• Assignment:
Your task is to repeat exactly the lines below between the line holding "- Nicotinate and" and the line holding "- Inorganic Ion", inclusive, and only those.

• Records for this exercise:
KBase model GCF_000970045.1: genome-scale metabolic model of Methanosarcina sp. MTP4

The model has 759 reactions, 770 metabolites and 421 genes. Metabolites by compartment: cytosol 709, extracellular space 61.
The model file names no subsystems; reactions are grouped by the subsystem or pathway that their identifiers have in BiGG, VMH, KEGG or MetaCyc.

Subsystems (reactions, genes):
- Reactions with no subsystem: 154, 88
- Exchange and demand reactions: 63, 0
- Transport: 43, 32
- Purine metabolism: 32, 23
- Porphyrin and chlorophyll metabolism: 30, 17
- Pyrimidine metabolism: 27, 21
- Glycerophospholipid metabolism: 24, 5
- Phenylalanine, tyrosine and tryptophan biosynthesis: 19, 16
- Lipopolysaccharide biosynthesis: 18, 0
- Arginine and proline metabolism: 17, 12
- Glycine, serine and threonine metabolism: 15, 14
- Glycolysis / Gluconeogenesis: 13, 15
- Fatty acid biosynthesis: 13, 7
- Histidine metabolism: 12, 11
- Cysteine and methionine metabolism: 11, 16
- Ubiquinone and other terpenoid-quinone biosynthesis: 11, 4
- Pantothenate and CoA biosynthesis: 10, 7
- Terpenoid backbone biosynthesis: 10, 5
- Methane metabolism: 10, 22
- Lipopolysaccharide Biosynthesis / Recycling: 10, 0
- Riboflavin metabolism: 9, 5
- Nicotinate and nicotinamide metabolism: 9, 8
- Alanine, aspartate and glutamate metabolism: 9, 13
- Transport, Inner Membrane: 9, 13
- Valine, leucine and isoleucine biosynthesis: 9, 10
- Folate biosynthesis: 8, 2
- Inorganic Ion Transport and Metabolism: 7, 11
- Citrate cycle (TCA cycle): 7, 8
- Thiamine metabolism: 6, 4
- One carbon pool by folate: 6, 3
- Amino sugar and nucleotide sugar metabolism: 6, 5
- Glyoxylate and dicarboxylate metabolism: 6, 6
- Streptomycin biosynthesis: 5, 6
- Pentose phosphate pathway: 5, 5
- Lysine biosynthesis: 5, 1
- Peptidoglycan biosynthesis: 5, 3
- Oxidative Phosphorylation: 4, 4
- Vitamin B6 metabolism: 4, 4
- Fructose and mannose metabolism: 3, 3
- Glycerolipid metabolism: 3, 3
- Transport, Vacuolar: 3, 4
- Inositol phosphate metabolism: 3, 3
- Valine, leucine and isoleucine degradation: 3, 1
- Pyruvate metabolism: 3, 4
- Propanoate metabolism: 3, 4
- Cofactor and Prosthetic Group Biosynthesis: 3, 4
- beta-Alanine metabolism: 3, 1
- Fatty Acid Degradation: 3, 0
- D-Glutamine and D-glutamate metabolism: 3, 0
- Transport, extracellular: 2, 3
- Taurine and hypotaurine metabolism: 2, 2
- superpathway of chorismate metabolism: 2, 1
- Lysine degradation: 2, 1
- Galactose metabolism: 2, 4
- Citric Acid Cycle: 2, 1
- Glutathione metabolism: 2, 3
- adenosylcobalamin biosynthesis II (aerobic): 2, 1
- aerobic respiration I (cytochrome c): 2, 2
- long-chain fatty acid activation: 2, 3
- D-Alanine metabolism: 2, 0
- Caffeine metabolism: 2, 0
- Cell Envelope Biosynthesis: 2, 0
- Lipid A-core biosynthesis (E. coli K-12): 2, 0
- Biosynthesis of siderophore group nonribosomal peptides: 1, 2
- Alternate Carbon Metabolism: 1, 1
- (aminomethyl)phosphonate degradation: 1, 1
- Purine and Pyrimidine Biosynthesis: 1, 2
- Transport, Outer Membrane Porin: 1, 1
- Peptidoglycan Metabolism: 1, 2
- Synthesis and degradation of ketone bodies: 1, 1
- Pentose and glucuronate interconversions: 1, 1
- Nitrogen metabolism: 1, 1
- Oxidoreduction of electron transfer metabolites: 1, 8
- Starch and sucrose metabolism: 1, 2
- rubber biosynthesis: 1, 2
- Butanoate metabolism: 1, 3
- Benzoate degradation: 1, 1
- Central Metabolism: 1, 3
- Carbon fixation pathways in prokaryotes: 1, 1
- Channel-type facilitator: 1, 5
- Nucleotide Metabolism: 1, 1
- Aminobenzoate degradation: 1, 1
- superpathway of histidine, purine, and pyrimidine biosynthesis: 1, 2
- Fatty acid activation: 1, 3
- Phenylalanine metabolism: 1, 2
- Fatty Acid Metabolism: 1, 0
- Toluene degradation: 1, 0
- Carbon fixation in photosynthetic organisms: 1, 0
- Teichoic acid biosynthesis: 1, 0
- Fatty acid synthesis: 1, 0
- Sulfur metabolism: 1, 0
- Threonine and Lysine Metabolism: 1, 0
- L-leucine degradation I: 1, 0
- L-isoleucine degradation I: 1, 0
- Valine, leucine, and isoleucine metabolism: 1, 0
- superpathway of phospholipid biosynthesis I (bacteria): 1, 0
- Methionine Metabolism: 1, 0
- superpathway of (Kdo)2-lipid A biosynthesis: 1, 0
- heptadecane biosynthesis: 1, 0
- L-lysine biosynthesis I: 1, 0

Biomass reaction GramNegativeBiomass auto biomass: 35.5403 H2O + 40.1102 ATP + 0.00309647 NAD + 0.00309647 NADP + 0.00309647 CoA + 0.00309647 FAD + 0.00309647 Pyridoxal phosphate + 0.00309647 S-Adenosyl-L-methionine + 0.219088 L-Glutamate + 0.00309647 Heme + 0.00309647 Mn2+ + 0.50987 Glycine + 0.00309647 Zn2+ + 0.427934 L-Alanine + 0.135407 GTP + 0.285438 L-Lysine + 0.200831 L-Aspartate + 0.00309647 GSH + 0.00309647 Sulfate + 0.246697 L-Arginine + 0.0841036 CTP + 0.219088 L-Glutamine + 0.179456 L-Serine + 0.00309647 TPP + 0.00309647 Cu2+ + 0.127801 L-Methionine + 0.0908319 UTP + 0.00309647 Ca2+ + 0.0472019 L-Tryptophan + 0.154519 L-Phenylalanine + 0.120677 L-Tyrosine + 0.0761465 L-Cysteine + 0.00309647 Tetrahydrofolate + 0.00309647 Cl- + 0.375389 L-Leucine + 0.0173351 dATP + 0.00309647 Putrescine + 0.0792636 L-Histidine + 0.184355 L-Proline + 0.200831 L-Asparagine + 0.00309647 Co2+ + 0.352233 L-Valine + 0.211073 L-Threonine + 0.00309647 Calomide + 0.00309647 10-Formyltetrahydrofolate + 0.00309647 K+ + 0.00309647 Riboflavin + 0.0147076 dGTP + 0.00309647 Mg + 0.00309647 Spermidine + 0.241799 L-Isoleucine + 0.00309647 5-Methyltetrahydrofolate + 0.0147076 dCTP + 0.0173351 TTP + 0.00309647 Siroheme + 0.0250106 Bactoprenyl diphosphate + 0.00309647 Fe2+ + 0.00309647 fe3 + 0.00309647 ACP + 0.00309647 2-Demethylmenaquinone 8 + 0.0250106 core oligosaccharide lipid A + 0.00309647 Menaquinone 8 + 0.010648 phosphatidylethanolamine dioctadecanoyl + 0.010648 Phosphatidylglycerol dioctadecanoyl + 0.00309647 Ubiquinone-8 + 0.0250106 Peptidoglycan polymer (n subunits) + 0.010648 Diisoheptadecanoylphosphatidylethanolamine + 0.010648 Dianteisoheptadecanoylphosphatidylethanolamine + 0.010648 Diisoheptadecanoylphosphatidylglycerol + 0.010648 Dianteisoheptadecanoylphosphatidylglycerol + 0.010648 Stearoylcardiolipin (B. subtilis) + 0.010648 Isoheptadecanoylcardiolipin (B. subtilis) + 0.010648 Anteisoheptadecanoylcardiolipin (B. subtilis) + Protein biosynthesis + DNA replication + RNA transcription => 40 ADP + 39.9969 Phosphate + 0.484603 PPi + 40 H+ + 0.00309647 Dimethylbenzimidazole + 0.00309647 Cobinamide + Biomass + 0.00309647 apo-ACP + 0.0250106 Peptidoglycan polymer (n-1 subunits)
==
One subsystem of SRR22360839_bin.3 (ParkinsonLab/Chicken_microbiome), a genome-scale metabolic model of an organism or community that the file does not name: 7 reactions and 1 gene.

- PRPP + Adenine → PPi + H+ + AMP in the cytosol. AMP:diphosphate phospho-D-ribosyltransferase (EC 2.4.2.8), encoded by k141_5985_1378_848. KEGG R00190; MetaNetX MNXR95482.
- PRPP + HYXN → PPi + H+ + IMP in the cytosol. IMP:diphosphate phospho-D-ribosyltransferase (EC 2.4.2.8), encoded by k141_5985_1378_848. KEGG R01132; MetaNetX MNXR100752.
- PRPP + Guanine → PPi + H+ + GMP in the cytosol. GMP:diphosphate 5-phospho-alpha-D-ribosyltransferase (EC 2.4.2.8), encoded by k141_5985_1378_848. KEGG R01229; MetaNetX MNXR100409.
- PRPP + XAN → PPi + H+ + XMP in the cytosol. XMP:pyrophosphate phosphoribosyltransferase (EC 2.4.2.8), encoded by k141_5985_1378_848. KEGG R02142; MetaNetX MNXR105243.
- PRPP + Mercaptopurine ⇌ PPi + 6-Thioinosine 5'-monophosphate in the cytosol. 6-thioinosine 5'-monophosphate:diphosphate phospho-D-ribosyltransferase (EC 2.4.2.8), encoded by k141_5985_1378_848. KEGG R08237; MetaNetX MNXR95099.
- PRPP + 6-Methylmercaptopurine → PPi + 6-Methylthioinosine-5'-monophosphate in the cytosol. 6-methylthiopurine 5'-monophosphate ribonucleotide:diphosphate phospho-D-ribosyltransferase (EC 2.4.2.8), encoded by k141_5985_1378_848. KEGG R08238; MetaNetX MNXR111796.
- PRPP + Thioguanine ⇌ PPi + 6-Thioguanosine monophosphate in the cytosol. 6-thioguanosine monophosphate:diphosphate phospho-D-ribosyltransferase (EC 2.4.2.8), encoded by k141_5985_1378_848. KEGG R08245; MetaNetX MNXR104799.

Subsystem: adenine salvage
...
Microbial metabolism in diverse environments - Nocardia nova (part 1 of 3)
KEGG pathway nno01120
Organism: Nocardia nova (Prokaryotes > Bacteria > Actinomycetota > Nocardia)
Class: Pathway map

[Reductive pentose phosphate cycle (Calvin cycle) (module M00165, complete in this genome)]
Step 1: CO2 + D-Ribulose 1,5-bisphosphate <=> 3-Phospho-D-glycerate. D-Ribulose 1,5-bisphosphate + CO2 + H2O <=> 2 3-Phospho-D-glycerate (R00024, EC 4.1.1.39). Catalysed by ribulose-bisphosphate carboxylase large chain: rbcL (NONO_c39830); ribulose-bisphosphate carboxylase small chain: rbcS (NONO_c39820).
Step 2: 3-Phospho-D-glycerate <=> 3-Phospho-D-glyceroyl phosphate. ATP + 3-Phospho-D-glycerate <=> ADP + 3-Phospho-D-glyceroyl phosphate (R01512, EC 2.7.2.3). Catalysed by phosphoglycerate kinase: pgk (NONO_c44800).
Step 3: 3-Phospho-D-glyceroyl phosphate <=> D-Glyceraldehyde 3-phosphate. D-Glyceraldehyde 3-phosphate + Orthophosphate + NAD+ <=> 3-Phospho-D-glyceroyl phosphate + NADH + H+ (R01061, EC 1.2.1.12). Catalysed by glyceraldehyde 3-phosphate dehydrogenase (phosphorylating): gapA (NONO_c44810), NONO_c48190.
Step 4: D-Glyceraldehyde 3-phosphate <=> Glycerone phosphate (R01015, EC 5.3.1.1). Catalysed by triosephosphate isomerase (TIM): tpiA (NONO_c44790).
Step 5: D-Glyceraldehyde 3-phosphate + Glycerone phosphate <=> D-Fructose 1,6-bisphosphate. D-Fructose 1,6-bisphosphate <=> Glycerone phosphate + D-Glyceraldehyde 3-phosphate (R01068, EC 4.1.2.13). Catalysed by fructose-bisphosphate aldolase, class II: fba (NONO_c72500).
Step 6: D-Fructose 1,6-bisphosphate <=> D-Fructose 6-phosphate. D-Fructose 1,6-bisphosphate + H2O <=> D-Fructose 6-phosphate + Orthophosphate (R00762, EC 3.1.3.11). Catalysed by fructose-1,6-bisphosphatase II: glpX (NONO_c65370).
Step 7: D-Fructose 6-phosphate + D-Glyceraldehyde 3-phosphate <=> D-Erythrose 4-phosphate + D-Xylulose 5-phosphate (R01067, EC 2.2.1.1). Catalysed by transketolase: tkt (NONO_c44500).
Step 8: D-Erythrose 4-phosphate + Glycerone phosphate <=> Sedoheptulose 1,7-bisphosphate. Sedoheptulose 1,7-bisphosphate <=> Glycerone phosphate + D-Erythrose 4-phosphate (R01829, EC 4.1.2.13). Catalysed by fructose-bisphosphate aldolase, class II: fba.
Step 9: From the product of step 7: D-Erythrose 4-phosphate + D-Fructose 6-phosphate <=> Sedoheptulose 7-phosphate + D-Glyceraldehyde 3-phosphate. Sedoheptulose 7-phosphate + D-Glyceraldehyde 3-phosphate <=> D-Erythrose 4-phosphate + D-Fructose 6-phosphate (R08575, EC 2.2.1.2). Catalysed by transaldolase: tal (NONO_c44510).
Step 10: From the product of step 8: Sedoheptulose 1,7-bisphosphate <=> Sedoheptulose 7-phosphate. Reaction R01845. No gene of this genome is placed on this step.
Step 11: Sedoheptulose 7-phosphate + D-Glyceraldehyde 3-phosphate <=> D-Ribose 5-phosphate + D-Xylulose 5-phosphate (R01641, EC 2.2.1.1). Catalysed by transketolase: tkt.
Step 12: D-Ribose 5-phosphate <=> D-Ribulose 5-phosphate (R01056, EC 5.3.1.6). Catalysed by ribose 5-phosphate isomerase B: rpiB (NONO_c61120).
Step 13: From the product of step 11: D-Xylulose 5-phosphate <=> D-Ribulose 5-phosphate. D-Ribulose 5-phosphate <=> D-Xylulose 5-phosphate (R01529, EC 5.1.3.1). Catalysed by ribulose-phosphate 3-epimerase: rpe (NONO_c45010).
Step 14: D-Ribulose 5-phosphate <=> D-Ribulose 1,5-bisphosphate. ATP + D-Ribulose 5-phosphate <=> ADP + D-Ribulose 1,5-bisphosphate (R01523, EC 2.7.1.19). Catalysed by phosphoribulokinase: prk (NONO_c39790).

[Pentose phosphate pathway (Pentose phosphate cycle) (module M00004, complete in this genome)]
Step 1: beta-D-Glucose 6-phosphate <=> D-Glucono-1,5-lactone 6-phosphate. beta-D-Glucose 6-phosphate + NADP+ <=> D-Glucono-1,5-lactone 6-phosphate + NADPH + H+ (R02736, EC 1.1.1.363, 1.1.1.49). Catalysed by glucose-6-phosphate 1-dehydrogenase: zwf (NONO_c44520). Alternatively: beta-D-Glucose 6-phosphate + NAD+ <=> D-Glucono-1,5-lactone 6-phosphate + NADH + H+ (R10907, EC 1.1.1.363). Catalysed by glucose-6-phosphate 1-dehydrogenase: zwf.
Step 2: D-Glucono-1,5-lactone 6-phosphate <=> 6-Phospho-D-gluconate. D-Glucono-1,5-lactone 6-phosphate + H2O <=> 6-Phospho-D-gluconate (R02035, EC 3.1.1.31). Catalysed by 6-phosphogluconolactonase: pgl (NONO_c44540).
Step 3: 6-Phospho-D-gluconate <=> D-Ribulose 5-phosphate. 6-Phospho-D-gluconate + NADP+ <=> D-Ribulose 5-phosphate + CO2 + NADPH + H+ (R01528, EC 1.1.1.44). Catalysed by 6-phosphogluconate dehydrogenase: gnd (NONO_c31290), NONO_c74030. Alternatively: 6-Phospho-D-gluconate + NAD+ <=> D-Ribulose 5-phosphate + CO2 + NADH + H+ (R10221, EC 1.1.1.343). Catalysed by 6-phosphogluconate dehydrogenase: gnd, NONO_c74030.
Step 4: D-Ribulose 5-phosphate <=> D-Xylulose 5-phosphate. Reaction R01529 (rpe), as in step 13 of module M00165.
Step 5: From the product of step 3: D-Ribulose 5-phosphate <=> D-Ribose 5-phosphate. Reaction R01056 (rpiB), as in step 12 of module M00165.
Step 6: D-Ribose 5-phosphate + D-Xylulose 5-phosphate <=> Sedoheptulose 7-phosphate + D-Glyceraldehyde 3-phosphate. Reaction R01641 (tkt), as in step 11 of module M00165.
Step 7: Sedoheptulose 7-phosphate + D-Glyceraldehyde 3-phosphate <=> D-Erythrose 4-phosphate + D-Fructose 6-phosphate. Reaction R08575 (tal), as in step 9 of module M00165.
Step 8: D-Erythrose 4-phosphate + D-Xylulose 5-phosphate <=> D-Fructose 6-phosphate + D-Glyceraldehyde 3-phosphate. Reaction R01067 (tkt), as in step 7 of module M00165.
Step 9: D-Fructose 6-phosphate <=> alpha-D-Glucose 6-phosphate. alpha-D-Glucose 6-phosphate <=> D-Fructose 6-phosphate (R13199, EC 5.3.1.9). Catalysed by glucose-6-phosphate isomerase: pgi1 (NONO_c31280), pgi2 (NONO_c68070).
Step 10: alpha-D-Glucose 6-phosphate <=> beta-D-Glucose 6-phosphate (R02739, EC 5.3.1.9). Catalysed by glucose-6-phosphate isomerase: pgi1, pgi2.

• Solved problem:
- Nicotinate and nicotinamide metabolism: 9, 8
- Alanine, aspartate and glutamate metabolism: 9, 13
- Transport, Inner Membrane: 9, 13
- Valine, leucine and isoleucine biosynthesis: 9, 10
- Folate biosynthesis: 8, 2
- Inorganic Ion Transport and Metabolism: 7, 11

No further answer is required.